As empresas estão sujeitas ao pagamento da contribuição social previdenciária patronal, devendo recolher mensalmente a contribuição que incide sobre a folha de pagamento dos seus empregados, cuja base de cálculo deve ser obtida pela soma das verbas remuneratórias.

Como informamos no artigo do dia 24.10.2019, as rubricas que possuem natureza indenizatória não devem integrar a base de cálculo da contribuição social previdenciária patronal, devendo ser excluídas para fins de recolhimento de tributo, o que acarreta uma redução das despesas com encargos em favor da empresa.

Estava pacificado pelo Superior Tribunal de Justiça (STJ) e sendo implementado por diversas empresas o entendimento de que era inconstitucional a incidência de contribuição previdenciária sobre um terço constitucional de férias, uma vez que possui natureza indenizatória/compensatória e não constitui ganho habitual do empregado.

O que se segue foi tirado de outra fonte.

- LIP2: null, systematic mutation set PMID:27693354
- LOC1: null, systematic mutation set PMID:27693354
- LPD1: null, systematic mutation set PMID:27693354
- LRP1: null, systematic mutation set PMID:27693354
- LST4: null, systematic mutation set PMID:27693354
- LST7: null, systematic mutation set PMID:27693354
- LTV1: null, systematic mutation set PMID:27693354
- MAL32: null, systematic mutation set PMID:27693354
- MAP1 (methionine aminopeptidase MAP1): null, systematic mutation set PMID:27693354
- MCH5: null, systematic mutation set PMID:27693354
- MCK1: null, systematic mutation set PMID:27693354
- MDJ1: null, systematic mutation set PMID:27693354
- MDM10: null, systematic mutation set PMID:27693354
- MEH1: null, systematic mutation set PMID:27693354; null, classical genetics, high pressure (25MPa), null mutant dramatically and selectively increases the levels of alanine at high pressure PMID:32801125
- MET2: null, systematic mutation set PMID:27693354
- MIP1: null, systematic mutation set PMID:27693354
- MIR1: null, systematic mutation set PMID:27693354
- MMO1: null, systematic mutation set PMID:27693354
- MON1: null, systematic mutation set PMID:27693354
- MOT2: null, systematic mutation set PMID:27693354
- MPC3: null, systematic mutation set PMID:27693354
- MRF1: null, systematic mutation set PMID:27693354
- MRP21 (mitochondrial 37S ribosomal protein bS21m MRP21): null, systematic mutation set PMID:27693354
- MRP4: null, systematic mutation set PMID:27693354
- MRPL15: null, systematic mutation set PMID:27693354
- MRPL16: null, systematic mutation set PMID:27693354
- MRPL3: null, systematic mutation set PMID:27693354
- MRPL32 (mitochondrial 54S ribosomal protein bL32m MRPL32): null, systematic mutation set PMID:27693354
- MRPL35: null, systematic mutation set PMID:27693354
- MRPL4: null, systematic mutation set PMID:27693354
- MRPL51: null, systematic mutation set PMID:27693354
- MRPL9: null, systematic mutation set PMID:27693354
- MRPS16: null, systematic mutation set PMID:27693354
- MRPS35: null, systematic mutation set PMID:27693354
- MRPS5: null, systematic mutation set PMID:27693354
- MRPS8: null, systematic mutation set PMID:27693354
- MSH1: null, systematic mutation set PMID:27693354
- MSH6: null, systematic mutation set PMID:27693354
- MSN5: null, systematic mutation set PMID:27693354
- MSS116: null, systematic mutation set PMID:27693354
- MST1: null, systematic mutation set PMID:27693354
- MTC5: null, systematic mutation set PMID:27693354
- MTG1 (putative GTPase MTG1): null, systematic mutation set PMID:27693354
- MTM1: null, systematic mutation set PMID:27693354
- MUD2: null, systematic mutation set PMID:27693354
- NCL1: null, systematic mutation set PMID:27693354
- NFU1: null, systematic mutation set PMID:27693354
- NIP100: null, systematic mutation set PMID:27693354
- NPL3: null, systematic mutation set PMID:27693354
- NRG2: null, systematic mutation set PMID:27693354
- NUM1: null, systematic mutation set PMID:27693354
- OAC1 (Oac1p): null, systematic mutation set PMID:27693354
- OCA1: null, systematic mutation set PMID:27693354
- OCT1: null, systematic mutation set PMID:27693354
- OPI8: null, systematic mutation set PMID:27693354
- PAR32: null, systematic mutation set PMID:27693354
- PCL7: null, systematic mutation set PMID:27693354
- PCP1: null, systematic mutation set PMID:27693354
- PCS60: null, systematic mutation set PMID:27693354
- PDA1: null, systematic mutation set PMID:27693354
- PDB1: null, systematic mutation set PMID:27693354
- PDR18: null, systematic mutation set PMID:27693354
- PDR3: null, systematic mutation set PMID:27693354
- PDX1: null, systematic mutation set PMID:27693354
- PEP12: null, systematic mutation set PMID:27693354
- PEP4: null, systematic mutation set PMID:27693354
- PEP7: null, systematic mutation set PMID:27693354
- PET100: null, systematic mutation set PMID:27693354
- PET112: null, systematic mutation set PMID:27693354
- PET130: null, systematic mutation set PMID:27693354
- PEX1: null, systematic mutation set PMID:27693354
- PEX10: null, systematic mutation set PMID:27693354
- PEX12: null, systematic mutation set PMID:27693354
- PEX13: null, systematic mutation set PMID:27693354
- PEX14: null, systematic mutation set PMID:27693354
- PEX19: null, systematic mutation set PMID:27693354
- PEX2: null, systematic mutation set PMID:27693354
- PEX3: null, systematic mutation set PMID:27693354
- PEX4: null, systematic mutation set PMID:27693354
- PEX5: null, systematic mutation set PMID:27693354
- PEX6: null, systematic mutation set PMID:27693354
- PEX8 (Pex8p): null, systematic mutation set PMID:27693354
- PFK1: null, systematic mutation set PMID:27693354
- PHO80: null, systematic mutation set PMID:27693354
- PHO85: null, systematic mutation set PMID:27693354
- PIB2: null, systematic mutation set PMID:27693354; null, classical genetics, high pressure (25MPa), null mutant dramatically and selectively increases the levels of alanine at high pressure PMID:32801125
- PIM1: null, systematic mutation set PMID:27693354
- PMR1: null, systematic mutation set PMID:27693354
- PMS1: null, systematic mutation set PMID:27693354
- POP2: null, systematic mutation set PMID:27693354
Organism: Macaca mulatta
Source: Gene Ontology annotations
Aspect: biological process
Evidence codes: IEA electronic annotation

Genes annotated directly (1):
- MMP12 (matrix metallopeptidase 12): involved in, IEA

GO term: negative regulation of endothelial cell-matrix adhesion
Any process that stops, prevents or reduces the frequency, rate or extent of endothelial cell-matrix adhesion.
Identifier: GO:1904905
Synonyms: down regulation of endothelial cell-matrix adhesion; down-regulation of endothelial cell-matrix adhesion; downregulation of endothelial cell-matrix adhesion
Parent terms: is a negative regulation of cell-matrix adhesion; is a regulation of endothelial cell-matrix adhesion
Regulates: negatively regulates endothelial cell-matrix adhesion
PDZK1IP1, DAB2IP, SEMA5B, ZPR1, PYCR2, SLC75A1, ATXN3, PLK4, VPS45, NT5C2, PPIB, TAFA5, PA2G4P4, OR1K1, PHETA1, ZCCHC3, SNRPN, LRP5, TMPO, PEPD, HTR3E, PRORP, SNORD7, H1-5, TREML2,
USP5, ASF1A, WBP2, KCNIP1, ZNF384, RARS2, GEMIN4, ZNF341, ADIPOR2, NECTIN2, ZSCAN26, BBC3, DPEP3, HSPA9, FIZ1, FAM89B, FADS1, APOBEC2, UVSSA, COP1, UCHL5, COPS3, F2RL3, C9, ZFPM1,
PDCL3, COPS9, AGRP, DUSP6, SNX20, EOLA1, PPARD, STXBP2, NRP2, TRMT44, MTF2, SERPINB6, NFYA, LZIC, TOP1, DDX50, GSPT1, PCLAF, IQSEC1, USP30, TRAPPC2, OXSM, IL1A, KCTD2, SSH2,
DCTN4, CELSR1, PRDX1, MOGS, C8orf82, HAR1B, HSPA12A, EXOC2, CD1A, PRPF38B, ANKMY2, ARHGAP1, TLX1NB, CCDC97, ZBTB38, NSUN2, YPEL4, IFIT2, CCR3, ZNF471, RYR2, CAPG, ASPG, DIO2, SRSF5,
CLEC10A, TEDC1, SDC4, RNF125, L3MBTL3, MST1L, YY1, MIR200C, MTSS1, ZNF621, TM6SF1, MCM8, SYS1-DBNDD2, CXCR4, ZSCAN12P1, C19orf73, FBXO46, CIAO2A, STK32C, SERPINB7, AVL9, IL17D, TNKS2, CSAD, EFNB3,
SPARCL1, DLGAP2, B9D2, ZNF177, LTAP1, CLMN, ABHD13, THEMIS2, ZNF585A, SOAT2, RFX2, TAF5, ANKRD11, ZNF226, PIGZ, LAMA3, MAD2L1BP, CHCHD5, DOCK1, GCOM1, SF3A1, NPTX1, TMEM219, PRDM16, FERRY3,
NDUFB5, KIF5C, CCR10, USP3, KIF21B, SEL1L, IMPACT, MIR33A, MIR320A, HPCA, CD48, KIFC3, OTULIN, THOP1, MCUR1, NAA35, CENPP, C5orf34, TIGD1, YRDC, CDK5RAP3, MGC72080, TOPAZ1, FBL, PFKFB3,
GATAD2A, UBE2F, CCL4, TPST2, CFAP52, QRSL1, RAB26, RAB3C, NTM, INTS8, HMGN4, CAAP1, CAMKK2, NCF2, DLEC1, KBTBD4, MMP14, RPS14, SYNE3, PEDS1-UBE2V1, RLIM, CEP120, DMAP1, DAGLB, CDC42SE1,
AFG1L, EPHA1, CYFIP1, FAM161B, TMEM203, ZNF780A, DDA1, CEP57L1, OR10A5, SEC31A, G3BP2, RAB6A, NOLC1, RPLP2, SERPINB5, ARHGEF1, PSME4, PLEKHA3, TBX19, TMX3, MLNR, GGPS1, TGFBR1, UFSP1, PDE4DIP,
AP1M1, MEF2A, MYL9, BOLA1, PRR5-ARHGAP8, WNT6, MINDY3, EIF2S1, ADORA3, CAVIN2, RPS25, RNF14, CATSPERG, BCAS4, FAF1, WDR27, IRAG2, SNRPA1, ACP1, PRKAR1B, BBS4, ITSN1, FOXD2, ARL2BP, POLR2H,
SETX, EPB41L5, UROS, ATR, DCP1A, RPSA, DERL1, C17orf58, S100A4, ZKSCAN7, PLEKHG4B, YARS1, NABP1, MYO5C, ORC1, ZNF121, PMS1, SH3BP1, COASY, EHMT1, SFT2D2, CD274, LIN7A, ZBTB7B, PPP1R3G,
EPHA8, ZNF501, EXD3, TRMT2A, C1orf52, PCSK6, ENTHD1, DMRT1, LOC100270804, SUGT1P1, EML1, STYXL1, PDE9A, TUBGCP6, CTF1, ADH5, FADS2, ZNF622, PEX6, MGAT3, RSPO4, LRRC8B, SNRPB2, F7, EID3,
LOC650226, MORC3, PER2, TRIP11, NTSR1, SAMD14, CYP27A1, UBE2L6, MIMS1, GHDC, IL40, ANXA11, COL6A4P2, GASK1A, NMUR1, MPLKIP, UVRAG, MAGOHB, ZNF562, MAPK7, CLEC9A, SLC9A7, KCNQ2, HSPA5, PPP2R1A,
NGFR, IRAG1, LSM1, F8A1, EGR1, SCML4, IGBP1, PPP4R3B, TMSB4XP8, WTAP, KIF3B, LOC100134317, MIR365B, GBP5, LRRC32, DCAF16, ADCY2, CHAF1A, DBT, TTC29, QTRT1, CCND3, TMX4, KLHL31, ELP2,
ZSCAN25, LOC730668, SYMPK, SPOCD1, MATN1, PRDM12, RTEL1, RPS16, HIGD1A, PAK1IP1, ASTN2, DIDO1, USP10, TFG, ZBTB4, DNAJB9, CYP11A1, SDE2, TOP3B, CD58, TNR, FOXK1, PTAFR, ABI1, BEST1,
P2RX1, LINC01465, MMADHC, CCL25, SAPCD1, NUDT5, CCDC134, PPM1A, SENP7, TBCK, MAPKAPK3, C1orf122, CORO6, SNHG12, MFSD1, SHQ1, CDC16, REEP1, MICAL2, CREG1, AHDC1, KLHL18, STX16, FNDC11, NOL11,
Phenotype: Epicanthus (part 1 of 2)
Species: Homo sapiens
Database: Human Phenotype Ontology gene annotations
Description: A fold of skin starting above the medial aspect of the upper eyelid and arching downward to cover, pass in front of and lateral to the medial canthus.
Identifier: HP:0000286
Synonyms: Epicanthal fold; Epicanthal folds; Epicanthic folds; Eye folds; Palpebronasal fold; Plica palpebronasalis
Parent terms: is a Abnormal eyelid morphology
Child terms with annotated genes: Epicanthus inversus (16)

Genes with this phenotype in their diseases (653):
- AARS1: Trichothiodystrophy (ORPHA:33364, occasional)
- ABCA5: gingival fibromatosis-hypertrichosis syndrome (OMIM:135400, occasional)
- ABCC9: Cantú syndrome (ORPHA:1517, frequent); hypertrichotic osteochondrodysplasia Cantu type (OMIM:239850)
- ACBD6: neurodevelopmental disorder with progressive movement abnormalities (OMIM:620785, 2/45)
- ACOX1: Peroxisomal acyl-CoA oxidase deficiency (ORPHA:2971, frequent); peroxisomal acyl-CoA oxidase deficiency (OMIM:264470, 2/3)
- ACTB: ACTB-associated syndromic thrombocytopenia (OMIM:620475, 4/6); Baraitser-Winter syndrome 1 (OMIM:243310); Baraitser-Winter cerebrofrontofacial syndrome (ORPHA:2995, very frequent)
- ACTG1: Baraitser-Winter cerebrofrontofacial syndrome (ORPHA:2995, very frequent)
- ADA2 (adenosine deaminase 2): Diamond-Blackfan anemia (ORPHA:124, very rare)
- ADAMTS2: Dermatosparaxis Ehlers-Danlos syndrome (ORPHA:1901, frequent); Ehlers-Danlos syndrome, dermatosparaxis type (OMIM:225410, 5/5)
- ADAMTS3 (ADAM metallopeptidase with thrombospondin type 1 motif 3): Hennekam syndrome (ORPHA:2136, frequent)
- ADAMTSL2: Dermatosparaxis Ehlers-Danlos syndrome (ORPHA:1901, frequent)
- ADAT3: intellectual disability-strabismus syndrome (OMIM:615286); Intellectual disability-strabismus syndrome (ORPHA:363528, frequent)
- ADNP: ADNP-related multiple congenital anomalies - intellectual disability - autism spectrum disorder (OMIM:615873, 1/10)
- AFF2: FRAXE intellectual disability (OMIM:309548); FRAXE intellectual disability (ORPHA:100973, frequent)
- AGO1: neurodevelopmental disorder with language delay and behavioral abnormalities, with or without seizures (OMIM:620292, 1/1)
- AGO2: Lessel-Kreienkamp syndrome (OMIM:619149, 11/21)
- AHDC1: AHDC1-related intellectual disability - obstructive sleep apnea - mild dysmorphism syndrome (OMIM:615829, 2/2)
- AHI1: Joubert syndrome 3 (OMIM:608629)
- ALDH6A1 (aldehyde dehydrogenase 6 family member A1): methylmalonate semialdehyde dehydrogenase deficiency (OMIM:614105, 1/1)
- ALDOA: glycogen storage disease due to aldolase A deficiency (OMIM:611881)
- ALG12: ALG12-CDG (ORPHA:79324, occasional); ALG12-congenital disorder of glycosylation (OMIM:607143, 1/1)
- ALG2: ALG2-CDG (ORPHA:79326, frequent); congenital disorder of glycosylation, type Ii (OMIM:607906, 1/3)
- ALG3: ALG3-congenital disorder of glycosylation (OMIM:601110)
- ALG9: Gillessen-Kaesbach-Nishimura syndrome (OMIM:263210, 3/9)
- ALX1: Frontonasal dysplasia-severe microphthalmia-severe facial clefting syndrome (ORPHA:306542, frequent)
- ALX3: Frontorhiny (ORPHA:391474, frequent); frontorhiny (OMIM:136760)
- ALX4: Potocki-Shaffer syndrome (ORPHA:52022, very frequent)
- AMER1: Osteopathia striata-cranial sclerosis syndrome (ORPHA:2780, occasional); osteopathia striata with cranial sclerosis (OMIM:300373)
- AMOTL1 (angiomotin like 1): craniofaciocardiohepatic syndrome (OMIM:621192, 1/1)
- ANK1: 8p11.2 deletion syndrome (ORPHA:251066, occasional)
- ANTXR1: GAPO syndrome (OMIM:230740, 3/4)
- AP1G1: Usmani-Riazuddin syndrome, autosomal recessive (OMIM:619548, 1/3)
- AP3B1: Hermansky-Pudlak syndrome 2 (OMIM:608233, 1/1)
- ARID1B: 6q25.2q25.3 microdeletion syndrome (ORPHA:251056, frequent)
- ARID2: Coffin-Siris syndrome 6 (OMIM:617808, 1/2)
- ARVCF: 22q11.2 deletion syndrome (ORPHA:567, very frequent)
- ASPM: microcephaly 5, primary, autosomal recessive (OMIM:608716, 1/1)
- ASXL1: Bohring-Opitz syndrome (OMIM:605039, 1/7)
- ASXL2: Shashi-Pena syndrome (OMIM:617190, 3/6)
- ASXL3: Bainbridge-Ropers syndrome (OMIM:615485, 1/1)
- ATN1: congenital hypotonia, epilepsy, developmental delay, and digital anomalies (OMIM:618494)
- ATP6V0A2: wrinkly skin syndrome (OMIM:278250, 1/1); Wrinkly skin syndrome (ORPHA:2834, very frequent)
- ATP6V1B2: DOORS syndrome (ORPHA:79500, frequent)
- ATP9A: neurodevelopmental disorder with poor growth and behavioral abnormalities (OMIM:620242, 1/3)
- ATRX: X-linked alpha-thalassemia-intellectual disability syndrome (ORPHA:847, frequent); intellectual disability-hypotonic facies syndrome, X-linked, 1 (OMIM:309580); alpha-thalassemia/impaired intellectual development syndrome, X-linked (OMIM:301040, 1/1)
- ATXN7L3: Harel-Tora neurodevelopmental syndrome (OMIM:621377, 4/9)
- AUTS2: autism spectrum disorder due to AUTS2 deficiency (OMIM:615834, 8/24); Autism spectrum disorder due to AUTS2 deficiency (ORPHA:352490, frequent)
- B4GALT7: B4GALT7-related spondylodysplastic Ehlers-Danlos syndrome (ORPHA:75496, very frequent)
- B9D2: Meckel syndrome, type 10 (OMIM:614175)
- BAZ1B: Williams syndrome (ORPHA:904, very frequent)
- BCAS3 (BCAS3 microtubule associated cell migration factor): Hengel-Maroofian-Schols syndrome (OMIM:619641, 1/15)
- BCL11A: 2p15p16.1 microdeletion syndrome (ORPHA:261349, very frequent); Dias-Logan syndrome (OMIM:617101, 3/8)
- BCL11B: intellectual developmental disorder with speech delay, dysmorphic facies, and t-cell abnormalities (OMIM:618092, 1/12)
- BICRA: Coffin-Siris syndrome 12 (OMIM:619325, 7/12)
- BLNK: Autosomal non-syndromic agammaglobulinemia (ORPHA:33110, occasional)
- BMP2: 20p12.3 microdeletion syndrome (ORPHA:261295, frequent)
- BMPER: diaphanospondylodysostosis (OMIM:608022)
- BORCS8: neurodegeneration, infantile-onset, with optic atrophy and brain abnormalities (OMIM:620987, 1/5)
- BPTF: neurodevelopmental disorder with dysmorphic facies and distal limb anomalies (OMIM:617755, 1/10)
- BRAF: cardiofaciocutaneous syndrome 1 (OMIM:115150, 13/19); Cardiofaciocutaneous syndrome (ORPHA:1340, frequent); Noonan syndrome 1 (OMIM:163950, 15/28)
- BRAT1: neurodevelopmental disorder with cerebellar atrophy and with or without seizures (OMIM:618056)
# congenital disorder of deglycosylation 1

Organism: Xenopus tropicalis
Source: Alliance of Genome Resources disease annotations
Evidence codes: IEA electronic annotation

A carbohydrate metabolic disorder that is characterized by global developmental delay, hypotonia, abnormal involuntary movements, and alacrima or poor tear production and that has material basis in homozygous or compound heterozygous mutation in the NGLY1 gene on chromosome 3p24.

Associated genes (1):
- ngly1 (N-glycanase 1): implicated via orthology, IEA based on NGLY1 (Hsa), Ngly1 (Rno), PNG1 (Sce), Pngl (Dme)

Identifier: DOID:0060728
Synonyms: CDDG; CDDG1; deficiency of N-glycanase 1; NGLY1-CDDG; NGLY1-deficiency; NGLY1-related condition
Parent terms: is a autosomal recessive disease; is a congenital disorder of deglycosylation
Organism: Mus musculus
Source: Gene Ontology annotations
Aspect: biological process
Evidence codes: IMP mutant phenotype

Genes annotated directly (1):
- Foxb1 (forkhead box B1): involved in, IMP PMID:10662642; IMP PMID:11170346

GO term: mammillothalamic axonal tract development
The progression of the mammillothalamic axonal tract, from its formation to the mature structure. The mammillothalamic tract is the collection of axons that connects the two major subdivisions of the diencephalon (hypothalamus and thalamus) and closes the diencephalic circuit.
Identifier: GO:0061374
Parent terms: is a animal gross anatomical part developmental process; part of mammillary axonal complex development
# GLI3 (GLI family zinc finger 3)

Organism: Homo sapiens
Source: RegNetwork

Targets (65):
- WNT10B (Wnt family member 10B)
- BMP8A (bone morphogenetic protein 8a)
- WNT2B (Wnt family member 2B)
- PTCH1 (patched 1)
- WNT3A (Wnt family member 3A)
- WNT9A (Wnt family member 9A)
- CREBBP (CREB binding lysine acetyltransferase)
- VMP1 (vacuole membrane protein 1)
- WNT11 (Wnt family member 11)
- PRKACB (protein kinase cAMP-activated catalytic subunit beta)
- SMAD3 (SMAD family member 3)
- ZIC2 (Zic family zinc finger 2)
- CSNK1D (casein kinase 1 delta)
- WNT4 (Wnt family member 4)
- PVR (PVR cell adhesion molecule)
- SMAD2 (SMAD family member 2)
- GLI3 (GLI family zinc finger 3)
- CSNK1A1L (casein kinase 1 alpha 1 like)
- GLI1 (GLI family zinc finger 1)
- WNT5B (Wnt family member 5B)
- PTCH2 (patched 2)
- FOXA2 (forkhead box A2)
- WNT10A (Wnt family member 10A)
- CSNK1G1 (casein kinase 1 gamma 1)
- PRKACA (protein kinase cAMP-activated catalytic subunit alpha)
- SMAD4 (SMAD family member 4)
- ZIC1 (Zic family zinc finger 1)
- MTSS1 (MTSS I-BAR domain containing 1)
- GLI2 (GLI family zinc finger 2)
- CSNK1A1 (casein kinase 1 alpha 1)
- HLA-G (major histocompatibility complex, class I, G)
- BMP8B (bone morphogenetic protein 8b)
- STK36 (serine/threonine kinase 36)
- GSK3B (glycogen synthase kinase 3 beta)
- PRKX (protein kinase cAMP-dependent X-linked catalytic subunit)
- WNT7A (Wnt family member 7A)
- CSNK1G3 (casein kinase 1 gamma 3)
- PRKACG (protein kinase cAMP-activated catalytic subunit gamma)
- WNT9B (Wnt family member 9B)
- WNT16 (Wnt family member 16)
- WNT5A (Wnt family member 5A)
- BMP6 (bone morphogenetic protein 6)
- FBXW11 (F-box and WD repeat domain containing 11)
- WNT6 (Wnt family member 6)
- TWIST1 (twist family bHLH transcription factor 1)
- WNT8B (Wnt family member 8B)
- ZIC3 (Zic family zinc finger 3)
- WNT2 (Wnt family member 2)
- SKI (SKI proto-oncogene)
- BTRC (beta-transducin repeat containing E3 ubiquitin protein ligase)
- SHH (sonic hedgehog signaling molecule)
- CSNK1G2 (casein kinase 1 gamma 2)
- CSNK1E (casein kinase 1 epsilon)
- WNT1 (Wnt family member 1)
- WNT3 (Wnt family member 3)
- BMP7 (bone morphogenetic protein 7)
- HHIP (hedgehog interacting protein)
- WNT7B (Wnt family member 7B)
- BMP2 (bone morphogenetic protein 2)
- BMP4 (bone morphogenetic protein 4)
- SUFU (SUFU negative regulator of hedgehog signaling)
- SMO (smoothened, frizzled class receptor)
- WNT8A (Wnt family member 8A)
- SMAD1 (SMAD family member 1)
- BMP5 (bone morphogenetic protein 5)
GO0045329 carnitine biosynthetic process
Homo sapiens, miEAA, miRWalk GO mature

microRNAs (14):
hsa-miR-100-5p, hsa-miR-124-3p, hsa-miR-125b-5p, hsa-miR-128-3p, hsa-miR-155-5p, hsa-miR-192-5p, hsa-miR-193b-3p, hsa-miR-215-5p, hsa-miR-26b-5p, hsa-miR-27a-3p, hsa-miR-34a-5p, hsa-miR-497-5p, hsa-miR-92a-3p, hsa-miR-98-5p
Organism: Mus musculus
Source: Alliance of Genome Resources disease annotations
Evidence codes: IEA electronic annotation

Associated genes (1):
- Speg (SPEG complex locus): implicated via orthology, IEA based on SPEG (Hsa)

Disease: centronuclear myopathy 5
An autosomal recessive centronuclear myopathy characterized by severe neonatal hypotonia, respiratory insufficiency, and difficulty feeding that has material basis in homozygous or compound heterozygous mutation in SPEG on 2q35.
Identifier: DOID:0111222
Synonyms: CNM5; SPEG-RELATED CONDITION; SPEG-RELATED CONGENITAL MYOPATHY; SPEG-RELATED DISORDERS
Parent terms: is a autosomal recessive centronuclear myopathy
Relations of Homo sapiens ANGPTL4 in curated interaction databases, through Pathway Commons

ANGPTL4 interacts with AASDHPPT (IntAct/BioGRID) [PMID 28514442, 33961781]; ACTB (BioGRID) [PMID 22573825]; ARMC8 (IntAct/BioGRID) [PMID 28514442, 33961781]; AURKA (IntAct/BioGRID) [PMID 25640309]; BRMS1 (IntAct/BioGRID) [PMID 25640309]; C12orf43 (BioGRID) [PMID 33961781]; CASP8 (IntAct/BioGRID) [PMID 25640309, 34591642]; CDCA5 (BioGRID) [PMID 31010829]; CDKN2A (IntAct/BioGRID) [PMID 25640309]; CDKN2C (IntAct/BioGRID) [PMID 25640309]; CWC15 (BioGRID) [PMID 33961781]; DDX39A (BioGRID) [PMID 32393512]; DNAJB4 (IntAct/BioGRID) [PMID 28514442]; ESR1 (IntAct/BioGRID) [PMID 25640309]; FBXW7 (IntAct/BioGRID) [PMID 25640309]; FGFR4 (IntAct/BioGRID) [PMID 25640309]; ITGB1 (IntAct) [PMID 21397862]; ITGB5 (IntAct) [PMID 21397862]; ITIH2 (IntAct/BioGRID) [PMID 28514442]; KAT5 (BioGRID) [PMID 22573825]; LAMB1 (BioGRID) [PMID 33961781]; LPL (IntAct) [PMID 19028676, 19318355]; MKLN1 (BioGRID) [PMID 33961781]; MYC (BioGRID) [PMID 22573825]; NMT1 (IntAct/BioGRID) [PMID 28514442, 33961781].
ANGPTL4 interacts with NMT2 (IntAct/BioGRID) [PMID 28514442, 33961781]; PM20D2 (IntAct/BioGRID) [PMID 28514442, 33961781]; PTK2 (IntAct) [PMID 21397862]; RAC1 (IntAct) [PMID 21397862]; SMARCA4 (BioGRID) [PMID 22573825]; SNAP29 (BioGRID) [PMID 33961781]; TGFB1 (IntAct/BioGRID) [PMID 25640309]; WDR47 (IntAct/BioGRID) [PMID 28514442, 33961781].
ANGPTL4 is in a complex with LRP6 (CORUM) [PMID 29017031]; SDC1 (CORUM) [PMID 29017031]; SDC2 (CORUM) [PMID 29017031]; SDC4 (CORUM) [PMID 29017031].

Ocorre que no último dia 28.08.2020, o Supremo Tribunal Federal (STF) mudou o posicionamento pacificado pelo Superior Tribunal de Justiça (STJ) e fixou a tese de que é legítima a incidência de contribuição social sobre o valor a título de terço constitucional de férias recebido pelo empregado.

A mudança de entendimento acarretará no aumento do custo de folha de pagamento das empresas que estavam aplicando a tese pacificada pelo STJ.